Five years ago I noted down an idea for a post simply titled ‘Plex Business Model’. At the time, the media server software company were running ever more constant promotions for their Lifetime Plex Pass, usually at £74.99, matching the original price at launch.
While this was a great deal for consumers, it was clearly not sustainable for Plex after 15 years in business – eventually culminating in a huge price rise to $749.99, announced last month.
Inevitably, the weight of two private equity cycles heavily influences the recent Plex timeline. The first investment came in 2021, and hence the huge push to drive up membership numbers through those promotions. Then latterly a second round in 2024, when not only the first signs of price increases were appearing, but also a change of focus away from personal media servers.
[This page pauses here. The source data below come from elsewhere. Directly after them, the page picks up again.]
2-hydroxyhexadecanoic acid
Rattus norvegicus, Comparative Toxicogenomics Database, MeSH C024707

Effects on cell and tissue processes:
- [Saccharin affects lipid metabolic process] which results in increased abundance of 2-hydroxyhexadecanoic acid, in Feces (PMID 35588986)
MNXR150664: 9beta-pimara-7,15-dien-19-al,[reduced NADPH---hemoprotein reductase]:oxygen 19-oxidoreductase

Reaction: 9beta-pimara-7,15-dien-19-al + [Reduced NADPH---hemoprotein reductase] + O2 = 9beta-pimara-7,15-dien-19-oate + [Oxidized NADPH---hemoprotein reductase] + H2O
Not balanced or not checked.
Compounds:
- 9beta-pimara-7,15-dien-19-al (MNXM2959; chebi:63658), C20H30O, charge 0, SMILES C=C[C@]1(C)CC[C@@H]2C(=CC[C@@H]3[C@]2(C)CCC[C@]3(C)C=O)C1
- [Reduced NADPH---hemoprotein reductase] (MNXM728239; keggC:C03024)
- O2 (MNXM735438; chebi:15379), O2, charge 0, SMILES O=O
- 9beta-pimara-7,15-dien-19-oate (MNXM2960; chebi:63659), C20H29O2, charge -1, SMILES C=C[C@]1(C)CC[C@@H]2C(=CC[C@@H]3[C@]2(C)CCC[C@]3(C)C(=O)[O-])C1
- [Oxidized NADPH---hemoprotein reductase] (MNXM729103; keggC:C03161)
- H2O (WATER; mnx:WATER), H2O, charge 0, SMILES [H]O[H]
EC numbers: 1.14.14.111 (9beta-pimara-7,15-diene oxidase)

The same reaction in each source database:
- KEGG R09864 (9beta-pimara-7,15-dien-19-al,[reduced NADPH---hemoprotein reductase]:oxygen 19-oxidoreductase): 9beta-Pimara-7,15-dien-19-al + Oxygen + [Reduced NADPH---hemoprotein reductase] <=> 9beta-Pimara-7,15-dien-19-oate + [Oxidized NADPH---hemoprotein reductase] + H2O
[Suganthy 2010] Suganthy, N.; Karutha Pandian, S.; Pandima Devi, K. Neuroprotective effect of seaweeds inhabiting South Indian coastal area (Hare Island, Gulf of Mannar Marine Biosphere Reserve): Cholinesterase inhibitory effect of Hypnea valentiae and Ulva reticulata (2010), Neurosci. Lett., 468, 216-219.
[Elsinghorst 2009] Elsinghorst, P.W.; Haertig, W.; Goldhammer, S.; Grosche, J.; Guetschow, M. A gorge-spanning, high-affinity cholinesterase inhibitor to explore beta-amyloid plaques (2009), Org. Biomol. Chem., 7, 3940-3946.
[Frasco 2008] Frasco, M.; Fournier, D.; Carvalho, F.; Guilhermino, L. Does mercury interact with the inhibitory effect of dichlorvos on Palaemon serratus (Crustacea: Decapoda) cholinesterase? (2008), Sci. Total Environ., 404, 88-93.
[Shenouda 2009] Shenouda, J.; Green, P.; Sultatos, L. An evaluation of the inhibition of human butyrylcholinesterase and acetylcholinesterase by the organophosphate chlorpyrifos oxon (2009), Toxicol. Appl. Pharmacol., 241, 135-142.
[Nachon 2011] Nachon, F.; Carletti, E.; Wandhammer, M.; Nicolet, Y.; Schopfer, L.; Masson, P.; Lockridge, O. X-ray crystallographic snapshots of reaction intermediates in the G117H mutant of human butyrylcholinesterase, a nerve agent target engineered into a catalytic bioscavenger (2011), Biochem. J., 434, 73-82.
[Rozengart 2010] Rozengart, E.; Basova, N. Activatory effect of substrates on the cholinesterase catalysis (2010), Dokl. Biochem. Biophys., 430, 7-10.
[Nachon 2013] Nachon, F.; Carletti, E.; Ronco, C.; Trovaslet, M.; Nicolet, Y.; Jean, L.; Renard, P.Y. Crystal structures of human cholinesterases in complex with huprine W and tacrine: elements of specificity for anti-Alzheimers drugs targeting acetyl- and butyryl-cholinesterase (2013), Biochem. J., 453, 393-399.
[Meirer 2016] Meirer, K.; Glatzel, D.; Kretschmer, S.; Wittmann, S.K.; Hartmann, M.; Bloecher, R.; Angioni, C.; Geisslinger, G.; Steinhilber, D.; Hofmann, B.; Fuerst, R.; Proschak, E. Design, synthesis and cellular characterization of a dual inhibitor of 5-lipoxygenase and soluble epoxide hydrolase (2016), Molecules, 22, 45.
[Saxena 2018] Saxena, A.; Belinskaya, T.; Schopfer, L.M.; Lockridge, O. Characterization of butyrylcholinesterase from porcine milk (2018), Arch. Biochem. Biophys., 652, 38-49 .
[Ali 2018] Ali, M.Y.; Seong, S.H.; Jung, H.A.; Jannat, S.; Choi, J.S. Kinetics and molecular docking of dihydroxanthyletin-type coumarins from Angelica decursiva that inhibit cholinesterase and BACE1 (2018), Arch. Pharm. Res., 41, 753-764 .
[Hagstrom 2017] Hagstrom, D.; Hirokawa, H.; Zhang, L.; Radic, Z.; Taylor, P.; Collins, E.S. Planarian cholinesterase in vitro characterization of an evolutionarily ancient enzyme to study organophosphorus pesticide toxicity and reactivation (2017), Arch. Toxicol., 91, 2837-2847 .
[Alkanaimsh 2019] Alkanaimsh, S.; Corbin, J.; Kailemia, M.; Karuppanan, K.; Rodriguez, R.; Lebrilla, C.; McDonald, K.; Nandi, S. Purification and site-specific N-glycosylation analysis of human recombinant butyrylcholinesterase from Nicotiana benthamiana (2019), Biochem. Eng. J., 142, 58-67 .
[Pope 2015] Pope, C.; Uchea, C.; Flynn, N.; Poindexter, K.; Geng, L.; Brimijoin, W.S.; Hartson, S.; Ranjan, A.; Ramsey, J.D.; Liu, J. In vitro characterization of cationic copolymer-complexed recombinant human butyrylcholinesterase (2015), Biochem. Pharmacol., 98, 531-539 .
[Wieckowska 2015] Wieckowska, A.; Wieckowski, K.; Bajda, M.; Brus, B.; Salat, K.; Czerwinska, P.; Gobec, S.; Filipek, B.; Malawska, B. Synthesis of new N-benzylpiperidine derivatives as cholinesterase inhibitors with beta-amyloid anti-aggregation properties and beneficial effects on memory in vivo (2015), Bioorg. Med. Chem., 23, 2445-2457 .
[Liu 2017] Liu, Z.; Fang, L.; Zhang, H.; Gou, S.; Chen, L. Design, synthesis and biological evaluation of multifunctional tacrine-curcumin hybrids as new cholinesterase inhibitors with metal ions-chelating and neuroprotective property (2017), Bioorg. Med. Chem., 25, 2387-2398 .
[Mohammed 2017] Mohammed, A.; Sneathen, J.; Frojen, S.G.; Kuo, L.; Dupureur, C.M. Stereospecific cholinesterase inhibition by O,S-diethylphenylphosphonothioate (2017), Bioorg. Med. Chem., 25, 3053-3058 .
[Nakayama 2017] Nakayama, K.; Schwans, J.P.; Sorin, E.J.; Tran, T.; Gonzalez, J.; Arteaga, E.; McCoy, S.; Alvarado, W. Synthesis, biochemical evaluation, and molecular modeling studies of aryl and arylalkyl di-n-butyl phosphates, effective butyrylcholinesterase inhibitors (2017), Bioorg. Med. Chem., 25, 3171-3181 .
[Corbin 2018] Corbin, J.M.; Kailemia, M.J.; Cadieux, C.L.; Alkanaimsh, S.; Karuppanan, K.; Rodriguez, R.L.; Lebrilla, C.B.; Cerasoli, D.M.; McDonald, K.A.; Nandi, S. Purification, characterization, and N-glycosylation of recombinant butyrylcholinesterase from transgenic rice cell suspension cultures (2018), Biotechnol. Bioeng., 115, 1301-1310 .
[Dafferner 2017] Dafferner, A.J.; Lushchekina, S.; Masson, P.; Xiao, G.; Schopfer, L.M.; Lockridge, O. Characterization of butyrylcholinesterase in bovine serum (2017), Chem. Biol. Interact., 266, 17-27 .
[Kim 2018] Kim, K.; Yao, J.; Jin, Z.; Zheng, F.; Zhan, C.G. Kinetic characterization of cholinesterases and a therapeutically valuable cocaine hydrolase for their catalytic activities against heroin and its metabolite 6-monoacetylmorphine (2018), Chem. Biol. Interact., 293, 107-114 .
[Yang 2017] Yang, S.H.; Sun, Q.; Xiong, H.; Liu, S.Y.; Moosavi, B.; Yang, W.C.; Yang, G.F. Discovery of a butyrylcholinesterase-specific probe via a structure-based design strategy (2017), Chem. Commun. (Camb.), 53, 3952-3955 .
5-HT6 receptor recruitment of mTOR as a mechanism for perturbed cognition in schizophrenia
5-HT6 receptor recruitment of mTOR as a mechanism for perturbed cognition in schizophrenia. Julie Meffre, et al. EMBO Mol Med. 2012 Oct;4(10):1043-1056. PMC3491835, F7

The 5-HT6 receptor physically interacts with proteins of the mTOR pathway, including mTOR itself and Raptor, which with GβL constitute the rapamycin-sensitive mTOR complex 1 (mTORC1). This interaction, together with the canonical class I PI3K/Akt/Rheb pathway, contributes to 5-HT6 receptor-elicited mTOR signalling, which underlies the cognitive deficits observed in two developmental models of schizophrenia, neonatal treatment with phencyclidine and post-weaning social isolation.

Automatic matches of the figure's words to Homo sapiens gene names (unchecked): MTOR, TSC2, RHEB, TSC1
MNXR201767: methoxylated aromatic compound--corrinoid protein Co-methyltransferase

Reaction: Co(I)-[methoxylated-aromatic-compound-specific corrinoid protein] + 2-methoxybenzoate = methyl-Co(III)-[methoxylated-aromatic-compound-specific corrinoid protein] + salicylate
Not balanced or not checked.
Compounds:
- Co(I)-[methoxylated-aromatic-compound-specific corrinoid protein] (MNXM1563373; rheaG:18101)
- 2-methoxybenzoate (MNXM65180; chebi:59128), C8H7O3, charge -1, SMILES COC1=CC=CC=C1C(=O)[O-]
- methyl-Co(III)-[methoxylated-aromatic-compound-specific corrinoid protein] (MNXM1563374; rheaG:18102)
- salicylate (MNXM730078; chebi:30762), C7H5O3, charge -1, SMILES O=C([O-])C1=C(O)C=CC=C1
EC numbers: 2.1.1.382 (methoxylated aromatic compound--corrinoid protein Co-methyltransferase)

The same reaction in each source database:
- Rhea 72619: 2-methoxybenzoate + Co(I)-[methoxylated-aromatic-compound-specific corrinoid protein] + H(+) = methyl-Co(III)-[methoxylated-aromatic-compound-specific corrinoid protein] + salicylate
TPX2
Type: protein
Organism: Homo sapiens
Identifier: Q9ULW0
Protein name: Targeting protein for Xklp2

Targets:
1. TPX2 up-regulates the activity of CLASP1 by binding; regulator modified by phosphorylation:Ser121;Ser125. PMID 26240182
2. TPX2 down-regulates the activity of KIF11 by binding. PMID 26018074
MIR125B2 (microRNA 125b-2)
Signalling relations curated in SPIKE. Organism: Homo sapiens.

- Member of: mir-125b (family)
- Downstream: MIR125B2 inhibits (-) TP53 by mrna stability [Hu 2010, PMID 20542001] [Wan 2011, PMID 21741842]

As many have commented, the $749.99 isn’t a ‘real’ price, it’s simply framing to buy a monthly or annual subscription instead, which is far more ‘valuable’ to the company. Even still, it marks a decisive change in Plex’s future, but arguably one that was necessary to survive.
Ironically, the real problem for Plex is proving its own value for the end user. Media server customers can now easily turn to several cheaper alternatives, such as Jellyfin or Infuse, fuelled by the rise in piracy after the enshittification of streaming services. And while Plex Pass does offer some decent subscription-based features for those not already locked-in to lifetime pass, they do come at a premium cost.
With a roadmap clearly focussed around attracting new customers to its ad-supported streaming services, alongside finding a market for rentals, and an already outdated Live TV product, it’s clear to see a company stuck between a rock and a hard place.